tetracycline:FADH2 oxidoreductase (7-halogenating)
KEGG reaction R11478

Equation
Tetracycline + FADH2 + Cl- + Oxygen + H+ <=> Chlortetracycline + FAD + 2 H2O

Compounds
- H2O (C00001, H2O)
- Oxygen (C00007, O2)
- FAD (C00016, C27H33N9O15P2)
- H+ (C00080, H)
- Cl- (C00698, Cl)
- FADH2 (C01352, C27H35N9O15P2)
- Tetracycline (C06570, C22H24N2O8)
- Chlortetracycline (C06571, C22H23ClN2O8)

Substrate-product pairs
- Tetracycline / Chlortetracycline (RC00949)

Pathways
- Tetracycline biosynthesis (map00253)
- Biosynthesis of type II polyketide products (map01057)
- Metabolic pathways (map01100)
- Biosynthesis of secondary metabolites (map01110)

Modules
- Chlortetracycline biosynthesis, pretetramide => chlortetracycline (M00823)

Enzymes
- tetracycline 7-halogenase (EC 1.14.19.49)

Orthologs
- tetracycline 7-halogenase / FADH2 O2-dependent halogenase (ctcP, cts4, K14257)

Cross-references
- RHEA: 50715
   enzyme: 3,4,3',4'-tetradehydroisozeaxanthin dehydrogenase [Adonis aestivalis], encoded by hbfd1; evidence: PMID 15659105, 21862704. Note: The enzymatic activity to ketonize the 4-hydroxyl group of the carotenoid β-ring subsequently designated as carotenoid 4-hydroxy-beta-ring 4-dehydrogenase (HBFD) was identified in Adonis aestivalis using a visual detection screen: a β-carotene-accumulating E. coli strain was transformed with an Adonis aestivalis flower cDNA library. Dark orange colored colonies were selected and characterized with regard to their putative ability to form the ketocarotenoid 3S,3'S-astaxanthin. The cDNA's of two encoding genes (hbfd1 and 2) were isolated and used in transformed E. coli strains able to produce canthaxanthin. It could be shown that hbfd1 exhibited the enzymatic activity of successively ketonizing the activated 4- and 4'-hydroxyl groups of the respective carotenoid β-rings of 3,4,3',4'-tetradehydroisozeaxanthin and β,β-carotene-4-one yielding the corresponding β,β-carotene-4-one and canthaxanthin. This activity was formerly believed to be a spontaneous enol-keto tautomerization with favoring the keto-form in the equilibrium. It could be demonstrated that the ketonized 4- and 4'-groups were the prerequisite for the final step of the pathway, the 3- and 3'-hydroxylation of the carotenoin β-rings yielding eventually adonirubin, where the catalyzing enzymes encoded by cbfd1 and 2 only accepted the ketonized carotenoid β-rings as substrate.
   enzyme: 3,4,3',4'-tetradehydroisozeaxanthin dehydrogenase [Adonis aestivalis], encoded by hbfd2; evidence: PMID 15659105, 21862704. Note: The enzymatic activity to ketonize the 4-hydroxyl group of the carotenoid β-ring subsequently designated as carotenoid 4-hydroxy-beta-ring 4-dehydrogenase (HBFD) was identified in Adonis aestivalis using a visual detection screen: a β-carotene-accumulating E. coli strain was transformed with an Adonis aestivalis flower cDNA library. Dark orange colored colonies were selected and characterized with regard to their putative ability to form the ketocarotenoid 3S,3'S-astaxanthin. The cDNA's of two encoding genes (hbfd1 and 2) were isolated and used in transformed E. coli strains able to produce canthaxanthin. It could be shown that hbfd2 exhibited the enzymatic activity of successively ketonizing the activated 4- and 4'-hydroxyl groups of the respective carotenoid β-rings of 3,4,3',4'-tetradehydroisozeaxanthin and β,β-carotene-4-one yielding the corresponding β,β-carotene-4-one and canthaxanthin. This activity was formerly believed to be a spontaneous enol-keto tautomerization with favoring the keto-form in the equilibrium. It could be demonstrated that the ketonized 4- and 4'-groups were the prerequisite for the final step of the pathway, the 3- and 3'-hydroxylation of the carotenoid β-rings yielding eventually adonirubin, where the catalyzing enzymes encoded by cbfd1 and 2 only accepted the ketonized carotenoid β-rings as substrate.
◆ ◆ ◆
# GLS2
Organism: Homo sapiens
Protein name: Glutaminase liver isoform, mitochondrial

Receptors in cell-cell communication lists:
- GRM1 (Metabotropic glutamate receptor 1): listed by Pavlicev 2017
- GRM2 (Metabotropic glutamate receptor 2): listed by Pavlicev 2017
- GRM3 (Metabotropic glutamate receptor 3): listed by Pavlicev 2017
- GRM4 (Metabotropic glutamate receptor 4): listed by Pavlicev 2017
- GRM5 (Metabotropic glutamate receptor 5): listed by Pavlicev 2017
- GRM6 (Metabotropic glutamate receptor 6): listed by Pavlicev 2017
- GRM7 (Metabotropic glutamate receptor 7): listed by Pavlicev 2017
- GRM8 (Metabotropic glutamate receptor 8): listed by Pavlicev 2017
◆ ◆ ◆
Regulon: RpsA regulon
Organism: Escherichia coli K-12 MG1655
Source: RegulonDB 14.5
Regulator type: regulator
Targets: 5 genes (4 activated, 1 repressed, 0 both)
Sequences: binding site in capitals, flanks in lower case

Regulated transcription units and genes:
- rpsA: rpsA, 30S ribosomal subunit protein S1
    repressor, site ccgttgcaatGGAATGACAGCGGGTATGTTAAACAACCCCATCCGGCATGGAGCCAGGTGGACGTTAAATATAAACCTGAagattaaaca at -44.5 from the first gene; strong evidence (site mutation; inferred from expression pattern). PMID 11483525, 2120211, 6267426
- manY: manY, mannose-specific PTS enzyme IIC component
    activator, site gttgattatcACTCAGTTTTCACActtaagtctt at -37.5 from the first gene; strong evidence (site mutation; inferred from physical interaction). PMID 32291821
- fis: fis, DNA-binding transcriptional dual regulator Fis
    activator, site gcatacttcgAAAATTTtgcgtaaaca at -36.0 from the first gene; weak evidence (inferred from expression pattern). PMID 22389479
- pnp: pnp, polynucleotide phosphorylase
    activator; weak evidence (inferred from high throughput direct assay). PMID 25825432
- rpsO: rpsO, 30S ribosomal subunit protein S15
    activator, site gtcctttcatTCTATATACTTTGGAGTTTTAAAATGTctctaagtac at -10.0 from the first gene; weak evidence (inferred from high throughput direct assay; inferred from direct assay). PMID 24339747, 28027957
◆ ◆ ◆
PROBLEM TO SOLVE: The stretch of entries above that starts with the line containing "- Oxygen (C00007, O2)" and goes on through the line containing "- RHEA: 50715" is to be transcribed exactly, and no other line is to be transcribed.

TASK RESPONSE:
- Oxygen (C00007, O2)
- FAD (C00016, C27H33N9O15P2)
- H+ (C00080, H)
- Cl- (C00698, Cl)
- FADH2 (C01352, C27H35N9O15P2)
- Tetracycline (C06570, C22H24N2O8)
- Chlortetracycline (C06571, C22H23ClN2O8)

Substrate-product pairs
- Tetracycline / Chlortetracycline (RC00949)

Pathways
- Tetracycline biosynthesis (map00253)
- Biosynthesis of type II polyketide products (map01057)
- Metabolic pathways (map01100)
- Biosynthesis of secondary metabolites (map01110)

Modules
- Chlortetracycline biosynthesis, pretetramide => chlortetracycline (M00823)

Enzymes
- tetracycline 7-halogenase (EC 1.14.19.49)

Orthologs
- tetracycline 7-halogenase / FADH2 O2-dependent halogenase (ctcP, cts4, K14257)

Cross-references
- RHEA: 50715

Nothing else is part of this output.